__WHAT YOU WILL DO__
Give back exactly the stretch of data below from the line holding "- CDP-1,2-dihexadec-9-enoylglycerol +" through the line holding "- 1-octadec-11-enoyl-sn-glycerol 3-phosphate", both ends included, and leave the remaining lines out.

__DATASET RECORDS__
____________

- 1-tetradecanoyl-sn-glycerol 3-phosphate + Myristoyl-ACP (n-C14:0ACP) → acyl carrier protein + 1,2-ditetradecanoyl-sn-glycerol 3-phosphate in the cytosol. 1-tetradecanoyl-sn-glycerol 3-phosphate O-acyltransferase (n-C14:0) (EC 2.3.1.51), encoded by SAB_RS08475.
- 1-tetradecanoyl-sn-glycerol 3-phosphate + H2O → Glycerol 3-phosphate + H+ + tetradecanoate (n-C14:0) in the cytosol. Lysophospholipase L1 (2-acylglycerophosphotidate, n-C14:0) (EC 3.1.1.5), encoded by SAB_RS06240 or SAB_RS08680.
- Glycerol 3-phosphate + cis-tetradec-7-enoyl-[acyl-carrier protein] (n-C14:1) → 1-tetradec-7-enoyl-sn-glycerol 3-phosphate + acyl carrier protein in the cytosol. glycerol-3-phosphate acyltransferase (C14:1) (EC 2.3.1.15), encoded by SAB_RS05870 and SAB_RS06520.
- 1-tetradec-7-enoyl-sn-glycerol 3-phosphate + cis-tetradec-7-enoyl-[acyl-carrier protein] (n-C14:1) → acyl carrier protein + 1,2-ditetradec-7-enoyl-sn-glycerol 3-phosphate in the cytosol. 1-tetradec-7-enoyl-sn-glycerol 3-phosphate O-acyltransferase (n-C14:1) (EC 2.3.1.51), encoded by SAB_RS08475.
- CTP + H+ + 1,2-ditetradec-7-enoyl-sn-glycerol 3-phosphate → CDP-1,2-ditetradec-7-enoylglycerol + Diphosphate in the cytosol. CDP-diacylglycerol synthetase (n-C14:1) (EC 2.7.7.41), encoded by SAB_RS06040.
- CDP-1,2-ditetradec-7-enoylglycerol + Glycerol 3-phosphate → CMP + H+ + Phosphatidylglycerophosphate (ditetradec-7-enoyl, n-C14:1) in the cytosol. Phosphatidylglycerol synthase (n-C14:1) (EC 2.7.8.5), encoded by SAB_RS06150.
- 1-tetradec-7-enoyl-sn-glycerol 3-phosphate + H2O → Glycerol 3-phosphate + H+ + tetradecenoate (n-C14:1) in the cytosol. Lysophospholipase L1 (2-acylglycerophosphotidate, n-C14:1) (EC 3.1.1.5), encoded by SAB_RS06240 or SAB_RS08680.
- Glycerol 3-phosphate + Palmitoyl-ACP (n-C16:0ACP) → 1-hexadecanoyl-sn-glycerol 3-phosphate + acyl carrier protein in the cytosol. glycerol-3-phosphate acyltransferase (C16:0) (EC 2.3.1.15), encoded by SAB_RS06520 and SAB_RS05870.
- 1-hexadecanoyl-sn-glycerol 3-phosphate + Palmitoyl-CoA (n-C16:0CoA) → CoA + 1,2-dihexadecanoyl-sn-glycerol 3-phosphate in the cytosol. palmitoyl-1-acylglycerol-3-phosphate O-acyltransferase (EC 2.3.1.51), encoded by SAB_RS08475.
- CTP + H+ + 1,2-dihexadecanoyl-sn-glycerol 3-phosphate → CDP-1,2-dihexadecanoylglycerol + Diphosphate in the cytosol. CDP-diacylglycerol synthetase (n-C16:0) (EC 2.7.7.41), encoded by SAB_RS06040.
- CDP-1,2-dihexadecanoylglycerol + Glycerol 3-phosphate → CMP + H+ + Phosphatidylglycerophosphate (dihexadecanoyl, n-C16:0) in the cytosol. Phosphatidylglycerol synthase (n-C16:0) (EC 2.7.8.5), encoded by SAB_RS06150.
- 1-hexadecanoyl-sn-glycerol 3-phosphate + Palmitoyl-ACP (n-C16:0ACP) → acyl carrier protein + 1,2-dihexadecanoyl-sn-glycerol 3-phosphate in the cytosol. 1-hexadecanoyl-sn-glycerol 3-phosphate O-acyltransferase (n-C16:0) (EC 2.3.1.51), encoded by SAB_RS08475.
- 1-hexadecanoyl-sn-glycerol 3-phosphate + H2O → Glycerol 3-phosphate + H+ + Hexadecanoate (n-C16:0) in the cytosol. Lysophospholipase L1 (2-acylglycerophosphotidate, n-C16:0) (EC 3.1.1.5), encoded by SAB_RS08680 or SAB_RS06240.
- Glycerol 3-phosphate + cis-hexadec-9-enoyl-[acyl-carrier protein] (n-C16:1) → 1-hexadec-9-enoyl-sn-glycerol 3-phosphate + acyl carrier protein in the cytosol. glycerol-3-phosphate acyltransferase (C16:1) (EC 2.3.1.15), encoded by SAB_RS05870 and SAB_RS06520.
- 1-hexadec-9-enoyl-sn-glycerol 3-phosphate + cis-hexadec-9-enoyl-[acyl-carrier protein] (n-C16:1) → acyl carrier protein + 1,2-dihexadec-9-enoyl-sn-glycerol 3-phosphate in the cytosol. 1-hexadec-7-enoyl-sn-glycerol 3-phosphate O-acyltransferase (n-C16:1) (EC 2.3.1.51), encoded by SAB_RS08475.
- CTP + H+ + 1,2-dihexadec-9-enoyl-sn-glycerol 3-phosphate → CDP-1,2-dihexadec-9-enoylglycerol + Diphosphate in the cytosol. CDP-diacylglycerol synthetase (n-C16:1) (EC 2.7.7.41), encoded by SAB_RS06040.
- CDP-1,2-dihexadec-9-enoylglycerol + Glycerol 3-phosphate → CMP + H+ + Phosphatidylglycerophosphate (dihexadec-9-enoyl, n-C16:1) in the cytosol. Phosphatidylglycerol synthase (n-C16:1) (EC 2.7.8.5), encoded by SAB_RS06150.
- 1-hexadec-9-enoyl-sn-glycerol 3-phosphate + H2O → Glycerol 3-phosphate + H+ + Hexadecenoate (n-C16:1) in the cytosol. Lysophospholipase L1 (2-acylglycerophosphotidate, n-C16:1) (EC 3.1.1.5), encoded by SAB_RS06240 or SAB_RS08680.
- Glycerol 3-phosphate + Octadecanoyl-ACP (n-C18:0ACP) → 1-octadecanoyl-sn-glycerol 3-phosphate + acyl carrier protein in the cytosol. glycerol-3-phosphate acyltransferase (C18:0) (EC 2.3.1.15), encoded by SAB_RS06520 and SAB_RS05870.
- 1-octadecanoyl-sn-glycerol 3-phosphate + Octadecanoyl-ACP (n-C18:0ACP) → acyl carrier protein + 1,2-dioctadecanoyl-sn-glycerol 3-phosphate in the cytosol. 1-octadecanoyl-sn-glycerol 3-phosphate O-acyltransferase (n-C18:0) (EC 2.3.1.51), encoded by SAB_RS08475.
- H2O + 1,2-dioctadecanoyl-sn-glycerol 3-phosphate → 1,2-Diacyl-sn-glycerol (dioctadecanoyl, n-C18:0) + phosphate in the cytosol. Phosphatidate phosphatase (n-C18:0) (EC 3.1.3.4), no gene assigned.
- 1,2-Diacyl-sn-glycerol (dioctadecanoyl, n-C18:0) + ATP → ADP + H+ + 1,2-dioctadecanoyl-sn-glycerol 3-phosphate in the cytosol. diacylglycerol kinase (n-C18:0) (EC 2.7.1.107), encoded by SAB_RS07695.
- 1-octadecanoyl-sn-glycerol 3-phosphate + H2O → Glycerol 3-phosphate + H+ + octadecanoate (n-C18:0) in the cytosol. Lysophospholipase L1 (2-acylglycerophosphotidate, n-C18:0) (EC 3.1.1.5), encoded by SAB_RS06240 or SAB_RS08680.
- Glycerol 3-phosphate + cis-octadec-11-enoyl-[acyl-carrier protein] (n-C18:1) → 1-octadec-11-enoyl-sn-glycerol 3-phosphate + acyl carrier protein in the cytosol. glycerol-3-phosphate acyltransferase (C18:1) (EC 2.3.1.15), encoded by SAB_RS06520 and SAB_RS05870.
- 1-octadec-11-enoyl-sn-glycerol 3-phosphate + cis-octadec-11-enoyl-[acyl-carrier protein] (n-C18:1) → acyl carrier protein + 1,2-dioctadec-11-enoyl-sn-glycerol 3-phosphate in the cytosol. 1-octadec-7-enoyl-sn-glycerol 3-phosphate O-acyltransferase (n-C18:1) (EC 2.3.1.51), encoded by SAB_RS08475.
- CTP + H+ + 1,2-dioctadec-11-enoyl-sn-glycerol 3-phosphate → CDP-1,2-dioctadec-11-enoylglycerol + Diphosphate in the cytosol. CDP-diacylglycerol synthetase (n-C18:1) (EC 2.7.7.41), encoded by SAB_RS06040.
- CDP-1,2-dioctadec-11-enoylglycerol + Glycerol 3-phosphate → CMP + H+ + Phosphatidylglycerophosphate (dioctadec-11-enoyl, n-C18:1) in the cytosol. Phosphatidylglycerol synthase (n-C18:1) (EC 2.7.8.5), encoded by SAB_RS06150.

____________

__ANSWER FOR THIS EXERCISE__
- CDP-1,2-dihexadec-9-enoylglycerol + Glycerol 3-phosphate → CMP + H+ + Phosphatidylglycerophosphate (dihexadec-9-enoyl, n-C16:1) in the cytosol. Phosphatidylglycerol synthase (n-C16:1) (EC 2.7.8.5), encoded by SAB_RS06150.
- 1-hexadec-9-enoyl-sn-glycerol 3-phosphate + H2O → Glycerol 3-phosphate + H+ + Hexadecenoate (n-C16:1) in the cytosol. Lysophospholipase L1 (2-acylglycerophosphotidate, n-C16:1) (EC 3.1.1.5), encoded by SAB_RS06240 or SAB_RS08680.
- Glycerol 3-phosphate + Octadecanoyl-ACP (n-C18:0ACP) → 1-octadecanoyl-sn-glycerol 3-phosphate + acyl carrier protein in the cytosol. glycerol-3-phosphate acyltransferase (C18:0) (EC 2.3.1.15), encoded by SAB_RS06520 and SAB_RS05870.
- 1-octadecanoyl-sn-glycerol 3-phosphate + Octadecanoyl-ACP (n-C18:0ACP) → acyl carrier protein + 1,2-dioctadecanoyl-sn-glycerol 3-phosphate in the cytosol. 1-octadecanoyl-sn-glycerol 3-phosphate O-acyltransferase (n-C18:0) (EC 2.3.1.51), encoded by SAB_RS08475.
- H2O + 1,2-dioctadecanoyl-sn-glycerol 3-phosphate → 1,2-Diacyl-sn-glycerol (dioctadecanoyl, n-C18:0) + phosphate in the cytosol. Phosphatidate phosphatase (n-C18:0) (EC 3.1.3.4), no gene assigned.
- 1,2-Diacyl-sn-glycerol (dioctadecanoyl, n-C18:0) + ATP → ADP + H+ + 1,2-dioctadecanoyl-sn-glycerol 3-phosphate in the cytosol. diacylglycerol kinase (n-C18:0) (EC 2.7.1.107), encoded by SAB_RS07695.
- 1-octadecanoyl-sn-glycerol 3-phosphate + H2O → Glycerol 3-phosphate + H+ + octadecanoate (n-C18:0) in the cytosol. Lysophospholipase L1 (2-acylglycerophosphotidate, n-C18:0) (EC 3.1.1.5), encoded by SAB_RS06240 or SAB_RS08680.
- Glycerol 3-phosphate + cis-octadec-11-enoyl-[acyl-carrier protein] (n-C18:1) → 1-octadec-11-enoyl-sn-glycerol 3-phosphate + acyl carrier protein in the cytosol. glycerol-3-phosphate acyltransferase (C18:1) (EC 2.3.1.15), encoded by SAB_RS06520 and SAB_RS05870.
- 1-octadec-11-enoyl-sn-glycerol 3-phosphate + cis-octadec-11-enoyl-[acyl-carrier protein] (n-C18:1) → acyl carrier protein + 1,2-dioctadec-11-enoyl-sn-glycerol 3-phosphate in the cytosol. 1-octadec-7-enoyl-sn-glycerol 3-phosphate O-acyltransferase (n-C18:1) (EC 2.3.1.51), encoded by SAB_RS08475.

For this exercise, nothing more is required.